## WHAT YOU HAVE TO DO
Lines of the data that contain the word "beta" are the ones to copy.

BEGIN SUPPLIED MATERIAL

A KEGG organism pathway
Organism: Alcanivorax sp. NBRC 101098 (Prokaryotes > Bacteria > other Gammaproteobacteria > Alcanivorax)

Interactions and regulation (reference wiring, genes placed by orthology)
AS19_06440 [MMAB] activates Cob(II)alamin by binding.

Genes
AS19_06440: ATP:cob(I)alamin adenosyltransferase [K00798; EC 2.5.1.17]
AS19_13960: B12-dependent methionine synthase [K00548; EC 2.1.1.13]

The pathway described above: Cobalamin transport and metabolism - Alcanivorax sp. NBRC 101098
KEGG pathway aln04980
Class: Organismal Systems > Digestive system
Organism: Mus musculus
Category: Metabolic

## Steps
1. NADH + Dihydroxyacetone phosphate + Hydrogen Ion => NAD + Glycerol 3-phosphate; enzyme: Glycerol-3-phosphate dehydrogenase [NAD(+)], cytoplasmic (Gpd1)
2. Myristoleoyl-CoA + Glycerol 3-phosphate => Coenzyme A + LPA(14:1(9Z)/0:0); enzyme: Glycerol-3-phosphate acyltransferase 1, mitochondrial (Gpam)
3. Transport: LPA(14:1(9Z)/0:0) [Mitochondrial Outer Membrane] => LPA(14:1(9Z)/0:0) [Endoplasmic Reticulum Membrane]
4. gamma-Linolenoyl-CoA + LPA(14:1(9Z)/0:0) => Coenzyme A + PA(14:1(9Z)/18:3(6Z,9Z,12Z)); enzyme: 1-acyl-sn-glycerol-3-phosphate acyltransferase beta (Agpat2)
5. Water + PA(14:1(9Z)/18:3(6Z,9Z,12Z)) => DG(14:1(9Z)/18:3(6Z,9Z,12Z)/0:0) + Phosphate; enzyme: Phosphatidate phosphatase LPIN1 (Lpin1)
6. DG(14:1(9Z)/18:3(6Z,9Z,12Z)/0:0) + gamma-Linolenoyl-CoA => Coenzyme A + TG(14:1(9Z)/18:3(6Z,9Z,12Z)/18:3(6Z,9Z,12Z)); enzyme: Diacylglycerol O-acyltransferase 1 (Dgat1)

## Linked pathways
Glycolysis via Dihydroxyacetone phosphate

## Proteins
Diacylglycerol O-acyltransferase 1 (Dgat1, Q9Z2A7); Glycerol-3-phosphate acyltransferase 1, mitochondrial (Gpam, Q61586); Phosphatidate phosphatase LPIN1 (Lpin1, Q91ZP3); 1-acyl-sn-glycerol-3-phosphate acyltransferase beta (Agpat2, Q8K3K7); Glycerol-3-phosphate dehydrogenase [NAD(+)], cytoplasmic (Gpd1, P13707)

## Metabolites
Coenzyme A; DG(14:1(9Z)/18:3(6Z,9Z,12Z)/0:0); Dihydroxyacetone phosphate; Glycerol 3-phosphate; Hydrogen Ion; LPA(14:1(9Z)/0:0); Myristoleoyl-CoA; NAD; NADH; PA(14:1(9Z)/18:3(6Z,9Z,12Z)); Phosphate; TG(14:1(9Z)/18:3(6Z,9Z,12Z)/18:3(6Z,9Z,12Z)); Water; gamma-Linolenoyl-CoA

## Description
A triglyceride (TG, triacylglycerol, TAG, or triacylglyceride) is an ester derived from glycerol and three fatty acids. Triglycerides are the main constituents of body fat in humans and other animals, as well as vegetable fat. They are also present in the blood to enable the bidirectional transference of adipose fat and blood glucose from the liver, and are a major component of human skin oils (Wikipedia). De novo biosynthesis of triglycerides is also known as the phosphatidic acid pathway, and it is mainly associated with the liver and adipose tissue. All membrane-localized enzymes are coloured dark green in the image. First, dihydroxyacetone phosphate (or glycerone phosphate) from glycolysis is used by the cytosolic enzyme glycerol-3-phosphate dehydrogenase [NAD(+)] to synthesize sn-glycerol 3-phosphate. Second, the mitochondrial outer membrane enzyme glycerol-3-phosphate acyltransferase esterifies an acyl-group to the sn-1 position of sn-glycerol 3-phosphate to form 1-acyl-sn-glycerol 3-phosphate (lysophosphatidic acid or LPA). The next three steps are localized to the endoplasmic reticulum membrane. The enzyme 1-acyl-sn-glycerol-3-phosphate acyltransferase converts LPA into phosphatidic acid (1,2-diacyl-sn-glycerol 3-phosphate) by esterifying an acyl-group to the sn-2 position of the glycerol backbone. Next, magnesium-dependent phosphatidate phosphatase catalyzes the conversion of phosphatidic acid into diacylglycerol. Last, the enzyme diacylglycerol O-acyltransferase synthesizes triacylglycerol from diacylglycerol and a fatty acyl-CoA.

Pathway: De Novo Triacylglycerol Biosynthesis TG(14:1(9Z)/18:3(6Z,9Z,12Z)/18:3(6Z,9Z,12Z)) (SMP0064533, PW065543)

END SUPPLIED MATERIAL

## SOLUTION FOR THIS EXERCISE
4. gamma-Linolenoyl-CoA + LPA(14:1(9Z)/0:0) => Coenzyme A + PA(14:1(9Z)/18:3(6Z,9Z,12Z)); enzyme: 1-acyl-sn-glycerol-3-phosphate acyltransferase beta (Agpat2)
Diacylglycerol O-acyltransferase 1 (Dgat1, Q9Z2A7); Glycerol-3-phosphate acyltransferase 1, mitochondrial (Gpam, Q61586); Phosphatidate phosphatase LPIN1 (Lpin1, Q91ZP3); 1-acyl-sn-glycerol-3-phosphate acyltransferase beta (Agpat2, Q8K3K7); Glycerol-3-phosphate dehydrogenase [NAD(+)], cytoplasmic (Gpd1, P13707)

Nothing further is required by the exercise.